REPUBLIKA.CO.ID, JAKARTA -- Pimpinan Pusat Muhammadiyah akan menggelar Muktamar ke-48 Muhammadiyah Aisyiyah dalam dua tahap sidang, yakni secara online (dalam jaringan) dan offline (luar jaringan).
"Muktamar secara luring dan daring ini pertama kali dilakukan oleh Pimpinan Pusat Muhammadiyah. Pertimbangannya karena memang kita masih dalam suasana pandemi Covid-19," kata Sekretaris Umum PP Muhammadiyah Abdul Mu'ti dalam konferensi pers yang diikuti di Jakarta, Jumat (4/11/2022).
Mu'ti mengatakan pada tahap pertama secara daring akan digelar pada Sabtu (5/1/2022) 2022, sementara puncaknya digelar pada Sabtu hingga Ahad (19-20/11/2022) secara luring dengan pusat kegiatan di gedung Edutorium Universitas Muhammadiyah Surakarta (UMS), Jawa Tengah.
Pada tahap pertama, agenda muktamar hanya mendengarkan tanggapan dari peserta muktamar atas materi yang telah disiapkan Pimpinan Pusat Muhammadiyah. Adapun isi dari materi muktamar ini meliputi laporan Pimpinan Pusat Muhammadiyah 2015-2022, program Muhammadiyah 2022-2027, Risalah Islam Berkemajuan, serta Isu-isu Strategis Keumatan, Kebangsaan dan Kemanusiaan Universal.
"Semua materi ini telah kita kirim ke para peserta Muktamar untuk ditanggapi besok pagi. Kita kirim dalam bentuk file melalui email, kita juga kirim secara cetak. Insya Allah materinya telah diterima masing-masing peserta di seluruh Indonesia," kata Mu'ti.
Teknis pelaksanaannya, kata dia, setiap perwakilan Pimpinan Wilayah Muhammadiyah (PWM), organisasi otonom seperti Pemuda Muhammadiyah, IPM, IMM, Tapak Suci, dan lain-lain tingkat pusat akan menyampaikan tanggapan baik dalam bentuk tulisan maupun lisan.
"Ada sekitar 208 titik dari 34 provinsi di seluruh Indonesia yang menjadi lokasi Muktamar tahap pertama ini," katanya.

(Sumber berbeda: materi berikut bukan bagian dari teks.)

Organism: Entomobacter blattae G55GP, genome GCF_014672835.1 (Alphaproteobacteria); 1 of 37 orthologous groups of one pathway present.

- MltE, Lytic murein transglycosylase or regulatory protein (may contain LysM/invasin domain), includes type III secretion system proteins IagB/IpgF/YsaH (COG0741): JGUZn3_RS03035 (WP_203414263.1, 649 aa), JGUZn3_RS04265 (WP_203414459.1, 513 aa), JGUZn3_RS04375 (WP_203414475.1, 515 aa), JGUZn3_RS07605 (WP_203412965.1, 670 aa), JGUZn3_RS11285 (WP_203413608.1, 681 aa)
Not found in this genome: FlgN (COG3418), LcrH (COG6021), LcrQ (COG6030), SctA (COG6009), SctB (COG6010), SctD (COG6011), SctE (COG5613), SctF (COG6012), SctG (COG3126), SctI (COG6013), SctJ (COG4669), SctK (COG6014), SctL (COG1317), SctN (COG1157), SctO (COG6015), SctP (COG6016), SctQ (COG1886), SctR (COG4790), SctS (COG4794), SctT (COG4791), SctU (COG4792), SctV (COG4789), SctW (COG6017), SycN (COG6023), TyeA (COG6024), YlqH (COG2257), YopE (COG6025), YopH (COG5599), YopM (COG4886), YopP (COG6026), YopR (COG6028), YopT (COG6029), YscB (COG6020), YscE (COG6019), YscG (COG6018), YscX (COG6022)

Pathway or system: Type III secretion system.
Type III secretion system in Sulfuriflexus mobilis aks1

Genome GCF_003967195.1 (Gammaproteobacteria); 6 of 37 orthologous groups present.

- FlgN, Flagellar biosynthesis/type III secretory pathway chaperone FlgN (COG3418): EL386_RS04190 (WP_126453727.1, 158 aa)
- MltE, Lytic murein transglycosylase or regulatory protein (may contain LysM/invasin domain), includes type III secretion system proteins IagB/IpgF/YsaH (COG0741): EL386_RS04770 (WP_126453943.1, 210 aa), EL386_RS10255 (WP_197722055.1, 550 aa), EL386_RS14500 (WP_126456935.1, 386 aa), EL386_RS14780 (WP_126456987.1, 641 aa)
- SctL, Flagellar biosynthesis/Type III secretion system stator protein FliH/YscL/OrgB/HrpE, SctL family (COG1317): EL386_RS04335 (WP_126453781.1, 228 aa)
- SctN, Flagellar biosynthesis/Type III secretion system ATPase FliI/YscN/InvC/EscN, SctN family (COG1157): EL386_RS04340 (WP_126453783.1, 468 aa)
- SctQ, Flagellar biosynthesis/Type III secretion system protein FliN/YscQ/SpaO/HrcQ, SctQ family (COG1886): EL386_RS04365 (WP_126453793.1, 140 aa)
- YlqH, Type III secretion system substrate exporter, FlhB-like (COG2257): EL386_RS04470 (WP_126453835.1, 111 aa)
Not found in this genome: LcrH (COG6021), LcrQ (COG6030), SctA (COG6009), SctB (COG6010), SctD (COG6011), SctE (COG5613), SctF (COG6012), SctG (COG3126), SctI (COG6013), SctJ (COG4669), SctK (COG6014), SctO (COG6015), SctP (COG6016), SctR (COG4790), SctS (COG4794), SctT (COG4791), SctU (COG4792), SctV (COG4789), SctW (COG6017), SycN (COG6023), TyeA (COG6024), YopE (COG6025), YopH (COG5599), YopM (COG4886), YopP (COG6026), YopR (COG6028), YopT (COG6029), YscB (COG6020), YscE (COG6019), YscG (COG6018), YscX (COG6022)
Type III secretion system in Opitutus terrae PB90-1

Genome GCF_000019965.1 (Verrucomicrobiota); 5 of 37 orthologous groups present.

- MltE, Lytic murein transglycosylase or regulatory protein (may contain LysM/invasin domain), includes type III secretion system proteins IagB/IpgF/YsaH (COG0741): OTER_RS04030 (WP_012373624.1, 351 aa)
- SctG, Type III secretion system pilotin YscW/InvH/MxiM, SctG/YbaY family (COG3126): OTER_RS03730 (WP_012373565.1, 141 aa)
- SctL, Flagellar biosynthesis/Type III secretion system stator protein FliH/YscL/OrgB/HrpE, SctL family (COG1317): OTER_RS02125 (WP_012373249.1, 193 aa)
- SctN, Flagellar biosynthesis/Type III secretion system ATPase FliI/YscN/InvC/EscN, SctN family (COG1157): OTER_RS02115 (WP_012373247.1, 441 aa)
- SctQ, Flagellar biosynthesis/Type III secretion system protein FliN/YscQ/SpaO/HrcQ, SctQ family (COG1886): OTER_RS02070 (WP_012373239.1, 84 aa)
Not found in this genome: FlgN (COG3418), LcrH (COG6021), LcrQ (COG6030), SctA (COG6009), SctB (COG6010), SctD (COG6011), SctE (COG5613), SctF (COG6012), SctI (COG6013), SctJ (COG4669), SctK (COG6014), SctO (COG6015), SctP (COG6016), SctR (COG4790), SctS (COG4794), SctT (COG4791), SctU (COG4792), SctV (COG4789), SctW (COG6017), SycN (COG6023), TyeA (COG6024), YlqH (COG2257), YopE (COG6025), YopH (COG5599), YopM (COG4886), YopP (COG6026), YopR (COG6028), YopT (COG6029), YscB (COG6020), YscE (COG6019), YscG (COG6018), YscX (COG6022)
Type III secretion system in Pseudarthrobacter chlorophenolicus A6

Genome GCF_000022025.1 (Actinomycetota); 3 of 37 orthologous groups present.

- MltE, Lytic murein transglycosylase or regulatory protein (may contain LysM/invasin domain), includes type III secretion system proteins IagB/IpgF/YsaH (COG0741): ACHL_RS07850 (WP_043793880.1, 456 aa), ACHL_RS20520 (WP_012623034.1, 390 aa)
- SctN, Flagellar biosynthesis/Type III secretion system ATPase FliI/YscN/InvC/EscN, SctN family (COG1157): ACHL_RS15015 (WP_015938145.1, 446 aa)
- SctQ, Flagellar biosynthesis/Type III secretion system protein FliN/YscQ/SpaO/HrcQ, SctQ family (COG1886): ACHL_RS14965 (WP_015938135.1, 238 aa)
Not found in this genome: FlgN (COG3418), LcrH (COG6021), LcrQ (COG6030), SctA (COG6009), SctB (COG6010), SctD (COG6011), SctE (COG5613), SctF (COG6012), SctG (COG3126), SctI (COG6013), SctJ (COG4669), SctK (COG6014), SctL (COG1317), SctO (COG6015), SctP (COG6016), SctR (COG4790), SctS (COG4794), SctT (COG4791), SctU (COG4792), SctV (COG4789), SctW (COG6017), SycN (COG6023), TyeA (COG6024), YlqH (COG2257), YopE (COG6025), YopH (COG5599), YopM (COG4886), YopP (COG6026), YopR (COG6028), YopT (COG6029), YscB (COG6020), YscE (COG6019), YscG (COG6018), YscX (COG6022)
Solute transport > carrier-mediated transport > CDF superfamily > CDF family > iron/zinc cation transporter (Fe/Zn-CDF)
Calamus simplicifolius, MapMan bin assignment (PLAZA 5.0)

Identifier: 24.2.9.2.1
Parent terms: is a Solute transport > carrier-mediated transport > CDF superfamily > CDF family

Genes assigned to this bin (2):
- CALSI_Maker00017034
- CALSI_Maker00042822
A KEGG organism pathway
Organism: Arthrobacter sp. PAMC25564 (Prokaryotes > Bacteria > Actinomycetota > Arthrobacter)

Reaction sequence 1
(1) L-Aspartate => 4-Phospho-L-aspartate. ATP + L-Aspartate <=> ADP + 4-Phospho-L-aspartate (R00480, EC 2.7.2.4). Catalysed by aspartate kinase: E5206_00825.
(2) 4-Phospho-L-aspartate => L-Aspartate 4-semialdehyde. L-Aspartate 4-semialdehyde + Orthophosphate + NADP+ <=> 4-Phospho-L-aspartate + NADPH + H+ (R02291, EC 1.2.1.11). Catalysed by aspartate-semialdehyde dehydrogenase: asd (E5206_06840).
(3) L-Aspartate 4-semialdehyde <=> L-Homoserine. L-Homoserine + NAD+ <=> L-Aspartate 4-semialdehyde + NADH + H+ (R01773, EC 1.1.1.3). Catalysed by homoserine dehydrogenase: E5206_08800. Alternatively: L-Homoserine + NADP+ <=> L-Aspartate 4-semialdehyde + NADPH + H+ (R01775, EC 1.1.1.3). Catalysed by homoserine dehydrogenase: E5206_08800.
(4) L-Homoserine => O-Phospho-L-homoserine. ATP + L-Homoserine <=> ADP + O-Phospho-L-homoserine (R01771, EC 2.7.1.39). Catalysed by homoserine kinase: E5206_08810.
(5) O-Phospho-L-homoserine => L-Threonine. O-Phospho-L-homoserine + H2O <=> L-Threonine + Orthophosphate (R01466, EC 4.2.3.1). Catalysed by threonine synthase: E5206_08805.

Reaction sequence 2
(1) 3-Phospho-D-glycerate <=> 3-Phosphonooxypyruvate. 3-Phospho-D-glycerate + NAD+ <=> 3-Phosphonooxypyruvate + NADH + H+ (R01513, EC 1.1.1.95). Catalysed by D-3-phosphoglycerate dehydrogenase / 2-oxoglutarate reductase: E5206_09645.
(2) 3-Phosphonooxypyruvate <=> O-Phospho-L-serine. O-Phospho-L-serine + 2-Oxoglutarate <=> 3-Phosphonooxypyruvate + L-Glutamate (R04173, EC 2.6.1.52). Catalysed by phosphoserine aminotransferase: E5206_18810.
(3) O-Phospho-L-serine => L-Serine. O-Phospho-L-serine + H2O <=> L-Serine + Orthophosphate (R00582, EC 3.1.3.3). Catalysed by phosphoserine phosphatase: serB (E5206_12930).

Reaction sequence 3
(1) Choline => Betaine aldehyde. Choline + Acceptor <=> Betaine aldehyde + Reduced acceptor (R01025, EC 1.1.99.1). Catalysed by choline dehydrogenase: betA (E5206_00085).
(2) Betaine aldehyde => Betaine. Betaine aldehyde + NAD+ + H2O <=> Betaine + NADH + 2 H+ (R02565, EC 1.2.1.8). Catalysed by betaine-aldehyde dehydrogenase: E5206_00080, E5206_06455. Alternatively: Betaine aldehyde + NADP+ + H2O <=> Betaine + NADPH + 2 H+ (R02566, EC 1.2.1.8). Catalysed by betaine-aldehyde dehydrogenase: E5206_00080, E5206_06455.

Reaction sequence 4
(1) Glycine + Lipoylprotein <=> [Protein]-S8-aminomethyldihydrolipoyllysine + CO2 (R03425, EC 1.4.4.2). Catalysed by glycine cleavage system P protein (glycine dehydrogenase): gcvP (E5206_02635), gcvP (E5206_18940).
(2) [Protein]-S8-aminomethyldihydrolipoyllysine + Tetrahydrofolate <=> Dihydrolipoylprotein + 5,10-Methylenetetrahydrofolate + Ammonia (R04125, EC 2.1.2.10). Catalysed by glycine cleavage system T protein (aminomethyltransferase): gcvT (E5206_02640), gcvT (E5206_18935).
(3) Dihydrolipoylprotein => Lipoylprotein. Dihydrolipoylprotein + NAD+ <=> Lipoylprotein + NADH + H+ (R03815, EC 1.8.1.4). Catalysed by dihydrolipoyl dehydrogenase: lpdA (E5206_15390).
(4) From the substrate of step 2: Glycine + Tetrahydrofolate => Ammonia + 5,10-Methylenetetrahydrofolate. Glycine + Tetrahydrofolate + NAD+ <=> 5,10-Methylenetetrahydrofolate + Ammonia + CO2 + NADH + H+ (R01221, EC 1.4.1.27). Catalysed by glycine cleavage system P protein (glycine dehydrogenase): gcvP; dihydrolipoyl dehydrogenase: lpdA; glycine cleavage system T protein (aminomethyltransferase): gcvT; glycine cleavage system H protein: gcvH (E5206_02645), gcvH (E5206_15725), gcvH (E5206_18930).

Reaction sequence 5
(1) Betaine => N,N-Dimethylglycine. Reaction R13016. No gene of this genome is placed on this step.
(2) N,N-Dimethylglycine => Sarcosine. N,N-Dimethylglycine + Tetrahydrofolate + Oxygen <=> Sarcosine + 5,10-Methylenetetrahydrofolate + Hydrogen peroxide (R01564, EC 1.5.3.10). Catalysed by dimethylglycine oxidase: E5206_00090.
(3) Sarcosine => Glycine. Sarcosine + H2O + Oxygen <=> Glycine + Formaldehyde + Hydrogen peroxide (R00610, EC 1.5.3.1). Catalysed by sarcosine oxidase, subunit alpha: E5206_04450, E5206_09885; sarcosine oxidase, subunit beta: E5206_04460, E5206_09875; sarcosine oxidase, subunit delta: E5206_04455, E5206_09880; sarcosine oxidase, subunit gamma: E5206_04445, E5206_09890. Alternatively: Sarcosine + Tetrahydrofolate + Oxygen <=> Glycine + 5,10-Methylenetetrahydrofolate + Hydrogen peroxide (R12967, EC 1.5.3.24). Catalysed by sarcosine oxidase, subunit alpha: E5206_04450, E5206_09885; sarcosine oxidase, subunit beta: E5206_04460, E5206_09875; sarcosine oxidase, subunit delta: E5206_04455, E5206_09880; sarcosine oxidase, subunit gamma: E5206_04445, E5206_09890.
(4) Glycine <=> L-Serine. 5,10-Methylenetetrahydrofolate + Glycine + H2O <=> Tetrahydrofolate + L-Serine (R00945, EC 2.1.2.1). Catalysed by glycine hydroxymethyltransferase: E5206_02650, E5206_04465, E5206_09870, E5206_17695, E5206_18925.
(5) L-Serine => Pyruvate. L-Serine <=> Pyruvate + Ammonia (R00220, EC 4.3.1.17, 4.3.1.19). Catalysed by L-serine dehydratase: E5206_02655, E5206_04440, E5206_09895, E5206_18920; threonine dehydratase: E5206_17475.

Further reactions
- L-Serine + L-Homocysteine => L-Cystathionine. L-Serine + L-Homocysteine <=> L-Cystathionine + H2O (R01290, EC 4.2.1.22). Catalysed by cystathionine beta-synthase: E5206_06675.
- L-Threonine <=> Glycine. L-Threonine <=> Glycine + Acetaldehyde (R00751, EC 4.1.2.48). Catalysed by threonine aldolase: E5206_15190.
- Glycine <=> L-2-Amino-3-oxobutanoic acid. Acetyl-CoA + Glycine <=> CoA + L-2-Amino-3-oxobutanoic acid (R00371, EC 2.3.1.29). Catalysed by glycine C-acetyltransferase: E5206_16835.
- Aminoacetone => Methylglyoxal. Aminoacetone + H2O + Oxygen <=> Methylglyoxal + Ammonia + Hydrogen peroxide (R02529, EC 1.4.3.21). Catalysed by primary-amine oxidase: E5206_13635.
- Creatine => Sarcosine. Creatine + H2O <=> Sarcosine + Urea (R01566, EC 3.5.3.3). Catalysed by creatinase: E5206_00145, E5206_04485, E5206_09860.
- Glycine <=> L-Allothreonine. L-Allothreonine <=> Glycine + Acetaldehyde (R06171, EC 4.1.2.48). Catalysed by threonine aldolase: E5206_15190.
- L-Threonine => 2-Oxobutanoate. L-Threonine <=> 2-Oxobutanoate + Ammonia (R00996, EC 4.3.1.19). Catalysed by threonine dehydratase: E5206_17475.
- L-Threonine => L-2-Amino-3-oxobutanoic acid. L-Threonine + NAD+ <=> L-2-Amino-3-oxobutanoic acid + NADH + H+ (R01465, EC 1.1.1.103). Catalysed by threonine 3-dehydrogenase: E5206_16840.
- L-Serine => L-Cysteine. L-Serine + Hydrogen sulfide <=> L-Cysteine + H2O (R00891, EC 4.2.1.22). Catalysed by cystathionine beta-synthase: E5206_06675.
- L-Serine => L-Tryptophan. L-Serine + Indoleglycerol phosphate <=> L-Tryptophan + D-Glyceraldehyde 3-phosphate + H2O (R02722, EC 4.2.1.20). Catalysed by tryptophan synthase alpha chain: E5206_14995; tryptophan synthase beta chain: trpB (E5206_15000).
- D-Glycerate => 2-Phospho-D-glycerate. D-Glycerate + ATP <=> 2-Phospho-D-glycerate + ADP (R08572, EC 2.7.1.165). Catalysed by glycerate 2-kinase: E5206_02375.
- 2-Phospho-D-glycerate <=> 3-Phospho-D-glycerate (R01518, EC 5.4.2.11). Catalysed by 2,3-bisphosphoglycerate-dependent phosphoglycerate mutase: E5206_19135.

Compounds on the map
CO2; Ammonia; Pyruvate; Glycine; Glyoxylate; L-Aspartate; L-Serine; L-Tryptophan; L-Cysteine; Tetrahydrofolate; 2-Oxobutanoate; Choline; 5,10-Methylenetetrahydrofolate; Hydroxypyruvate; L-Threonine; 3-Phospho-D-glycerate; Sarcosine; D-Glycerate; L-Homoserine; Creatine; 5-Aminolevulinate; L-Aspartate 4-semialdehyde; Methylglyoxal; Betaine aldehyde; Guanidinoacetate; 2-Phospho-D-glycerate; Betaine; D-Serine; 1,3-Diaminopropane; O-Phospho-L-serine; N,N-Dimethylglycine; O-Phospho-L-homoserine; [Protein]-S8-aminomethyldihydrolipoyllysine; Aminoacetone; Lipoylprotein; L-Cystathionine; Phosphatidylserine; Dihydrolipoylprotein; 4-Phospho-L-aspartate; (R)-1-Aminopropan-2-ol; 3-Phosphonooxypyruvate; L-2,4-Diaminobutanoate; L-2-Amino-3-oxobutanoic acid; L-Allothreonine; Ectoine; N(gamma)-Acetyldiaminobutyrate; 5-Hydroxyectoine; N(alpha)-Acetyl-L-2,4-diaminobutyrate

This pathway is Glycine, serine and threonine metabolism - Arthrobacter sp. PAMC25564.
KEGG pathway artp00260
Class: Metabolism > Amino acid metabolism

Serine is derived from 3-phospho-D-glycerate, an intermediate of glycolysis, and glycine is derived from serine. Threonine is an essential amino acid, which animals cannot synthesize. In bacteria and plants, threonine is derived from aspartate.

Modules complete in this genome
- Serine biosynthesis, glycerate-3P => serine (M00020)
- Threonine biosynthesis, aspartate => homoserine => threonine (M00018)
- Betaine biosynthesis, choline => betaine (M00555)
- Glycine cleavage system (M00621)

Related pathways
- Glycolysis / Gluconeogenesis; Citrate cycle (TCA cycle); Purine metabolism; Alanine, aspartate and glutamate metabolism; Cysteine and methionine metabolism; Valine, leucine and isoleucine biosynthesis; Lysine biosynthesis; Arginine and proline metabolism; Cyanoamino acid metabolism; D-Amino acid metabolism; Glycerophospholipid metabolism; Sphingolipid metabolism; Pyruvate metabolism; Glyoxylate and dicarboxylate metabolism; Propanoate metabolism; Methane metabolism; Porphyrin metabolism; Sulfur metabolism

Mu'ti juga menyebut beberapa isu strategis yang nanti akan dibahas di tahap pertama Muktamar ini. Pertama, isu keumatan meliputi fenomena rezimentasi paham agama, membangun kesalehan digital, memperkuat persatuan umat, dan reformasi tata kelola filantropi Islam.
Kedua, isu kebangsaan meliputi memperkuat ketahanan keluarga, reformasi sistem Pemilu, suksesi kepemimpinan 2024, evaluasi atas kebijakan deradikalisasi, memperkuat keadilan hukum, penataan ruang publik yang inklusif dan adil, memperkuat regulasi sistem resiliansi bencana, antisipasi ageing population (penuaan populasi), dan memperkuat integrasi nasional.
Terakhir, isu kemanusiaan universal meliputi membangun tata dunia yang damai dan berkeadilan, regulasi dampak perubahan iklim, mengatasi kesenjangan antarnegara, dan menguatnya xenofobia.
"Materi ini tidak lain ingin memajukan Indonesia dan mencerahkan semesta," kata Abdul Mu'ti.